Similarly, the second, third, and fourth decades divide the
voltage across them into ten equal parts. Note that the second, third, and
fourth decades each have eleven 1K resistors. The resistors may have the
same value because padding resistors R328 - R329 and R315 - R316 are used
across the third and fourth decades respectively to keep the proper
resistance matching. The last decade, with its associated shunt resistors
to keep the proper matching, is a variable resistor which can be set to pick
off increments equal to less than 1/100 times the voltage across its input.
The Kelvin-Varley resistors are matched for both temperature coefficient and
tolerance, thus providing an overall accuracy of 0.002% absolute from 1/11
of full scale to full scale. With the null switch in any null range, the
output of the Kelvin-Varley divider is connected in series with the TVM
attenuator, thus providing the accurate 0- to 11-volt or 0- to 1.1-volt
reference voltage required.
(2) Variable resistor R111 is used during final factory calibration
to set the reference supply to -18-volts.
This adjustment is not
exceedingly critical and should have to be done only when a component of the
reference supply has been replaced.
The voltage from the Zener reference
diodes is reduced to 11 volts at the input to the Kelvin-Varley divider by
adjusting variable resistor R120 during calibration.

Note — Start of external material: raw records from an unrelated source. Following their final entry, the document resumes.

One subsystem of EMBL GEMs Halalkalibacillus halophilus DSM 18494, a genome-scale metabolic model of Halalkalibacillus halophilus DSM 18494: 18 reactions and 21 genes.
The model file names no subsystems; reactions are grouped by the subsystem or pathway that their identifiers have in BiGG, VMH, KEGG or MetaCyc.

1. Aspartate carbamoyltransferase, EC 2.1.3.2
   L-Aspartate + Carbamoyl phosphate → N-Carbamoyl-L-aspartate + H+ + Phosphate  (cytosol)
   Genes: WP_027963125.1

2. Dihydroorotase, EC 3.5.2.3
   (S)-Dihydroorotate + H2O ⇌ N-Carbamoyl-L-aspartate + H+  (cytosol)
   Genes: WP_027963126.1

3. CTP synthase (glutamine), EC 6.3.4.2
   ATP + L-Glutamine + H2O + UTP → ADP + CTP + L-Glutamate + 2 H+ + Phosphate  (cytosol)
   Genes: WP_027964416.1 or WP_027965183.1

4. Dihydoorotic acid dehydrogenase  irreversible, EC 1.3.99.11
   (S)-Dihydroorotate + O2 → Hydrogen peroxide + Orotate  (cytosol)
   Genes: WP_027963129.1 and WP_027963130.1

5. Orotate phosphoribosyltransferase, EC 2.4.2.10
   Orotidine 5'-phosphate + Diphosphate ⇌ Orotate + 5-Phospho-alpha-D-ribose 1-diphosphate  (cytosol)
   Genes: WP_027963132.1

6. Glutamine phosphoribosyldiphosphate amidotransferase, EC 2.4.2.14
   L-Glutamine + H2O + 5-Phospho-alpha-D-ribose 1-diphosphate → L-Glutamate + Diphosphate + 5-Phospho-beta-D-ribosylamine  (cytosol)
   Genes: WP_027964751.1

7. Phosphoribosylglycinamide synthase, EC 6.3.4.13
   ATP + Glycine + 5-Phospho-beta-D-ribosylamine ⇌ ADP + N1-(5-Phospho-D-ribosyl)glycinamide + H+ + Phosphate  (cytosol)
   Genes: WP_027964747.1

8. Phosphoribosylglycinamide formyltransferase, EC 2.1.2.2
   10-Formyltetrahydrofolate + N1-(5-Phospho-D-ribosyl)glycinamide ⇌ N2-Formyl-N1-(5-phospho-D-ribosyl)glycinamide + H+ + 5,6,7,8-Tetrahydrofolate  (cytosol)
   Genes: WP_027964749.1

9. Phosphoribosylaminoimidazolecarboxamide formyltransferase, EC 2.1.2.3
   10-Formyltetrahydrofolate + 5-Amino-1-(5-Phospho-D-ribosyl)imidazole-4-carboxamide ⇌ 5-Formamido-1-(5-phospho-D-ribosyl)imidazole-4-carboxamide + 5,6,7,8-Tetrahydrofolate  (cytosol)
   Genes: WP_027964748.1

10. Orotidine-5'-phosphate decarboxylase, EC 4.1.1.23
   H+ + Orotidine 5'-phosphate → CO2 + UMP  (cytosol)
   Genes: WP_027963131.1

11. Phosphoribosylaminoimidazolesuccinocarboxamide synthase, EC 6.3.2.6
   5-amino-1-(5-phospho-D-ribosyl)imidazole-4-carboxylate + L-Aspartate + ATP → (S)-2-[5-Amino-1-(5-phospho-D-ribosyl)imidazole-4-carboxamido]succinate + ADP + H+ + Phosphate  (cytosol)
   Genes: WP_027964755.1

12. Adenylosuccinate lyase, EC 4.3.2.2
   (S)-2-[5-Amino-1-(5-phospho-D-ribosyl)imidazole-4-carboxamido]succinate ⇌ 5-Amino-1-(5-Phospho-D-ribosyl)imidazole-4-carboxamide + Fumarate  (cytosol)
   Genes: WP_027964756.1

13. Adenylsuccinate lyase, EC 4.3.2.2
   N6-(1,2-Dicarboxyethyl)-AMP ⇌ AMP + Fumarate  (cytosol)
   Genes: WP_027964756.1

14. Adenylosuccinate synthase, EC 6.3.4.4
   L-Aspartate + GTP + IMP → N6-(1,2-Dicarboxyethyl)-AMP + GDP + 2 H+ + Phosphate  (cytosol)
   Genes: WP_027964560.1

15. Guanylate kinase  GMPdATP, EC 2.7.4.8
   DATP + GMP ⇌ DADP + GDP  (cytosol)
   Genes: WP_027963136.1

16. GMP reductase, EC 1.7.1.7
   GMP + 2 H+ + NADPH → IMP + NADP+ + Ammonium  (cytosol)
   Genes: WP_035512713.1

17. IMP dehydrogenase, EC 1.1.1.205
   H2O + IMP + NAD+ → H+ + NADH + Xanthosine 5'-phosphate  (cytosol)
   Genes: WP_027963455.1 or WP_027963648.1

18. GMP synthase, EC 6.3.5.2
   ATP + L-Glutamine + H2O + Xanthosine 5'-phosphate → AMP + L-Glutamate + GMP + 2 H+ + Diphosphate  (cytosol)
   Genes: WP_027963454.1 or WP_027963523.1

Subsystem: Purine and Pyrimidine Biosynthesis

Range-divider variable
resistor R122 may then be adjusted for 1.1 volts at the input to the Kelvin-
Varley divider.
The 2 ohm trimmer resistors (odd resistors from R301 to
R325) and variable padding resistors R338, R351, and R364 should require
adjustment only after a component of the Kelvin-Varley divider has been
replaced.
n. The ac to dc converter (fig 5-15 (fo)) is composed of an attenuator,
an operational amplifier, and a rectifier-filter circuit. A pair of diodes
in the rectifier-filter circuit are used to convert the unknown ac into
pulsating dc.
This pulsating dc is then filtered to obtain a dc voltage
that is proportional to the average value of the ac input voltage.
The
output, however, is calibrated to indicate the RMS value of a pure sine
wave. An operational amplifier with high negative feedback is used to make
the rectification characteristics of the diodes linear and stable.
The
first stage is an n-channel field effect transistor (Q501).
The field-
effect transistor provides both high impedance and low noise input
characteristics. The next four stages consist of two transistor doubletons
(Q502, Q503, Q504, and Q506).
Transistor Q505 acts as a dynamic load and
thus increases the output impedance of the amplifier.
The amplifier
achieves a midband loop gain of approximately 70 dB with a virtually flat
frequency response from 20 Hz to 20 kHz. At the output of the amplifier,
full-wave rectification is used to return negative feedback to the gate of
the field-effect transistor. The high negative feedback makes the amplifier
practically noise free and relatively insensitive to gain changes in
individual stages due to aging and transistor replacement. An attenuator is
used to reduce the ac input voltage on the higher ranges to within the
operating level of the converter amplifier.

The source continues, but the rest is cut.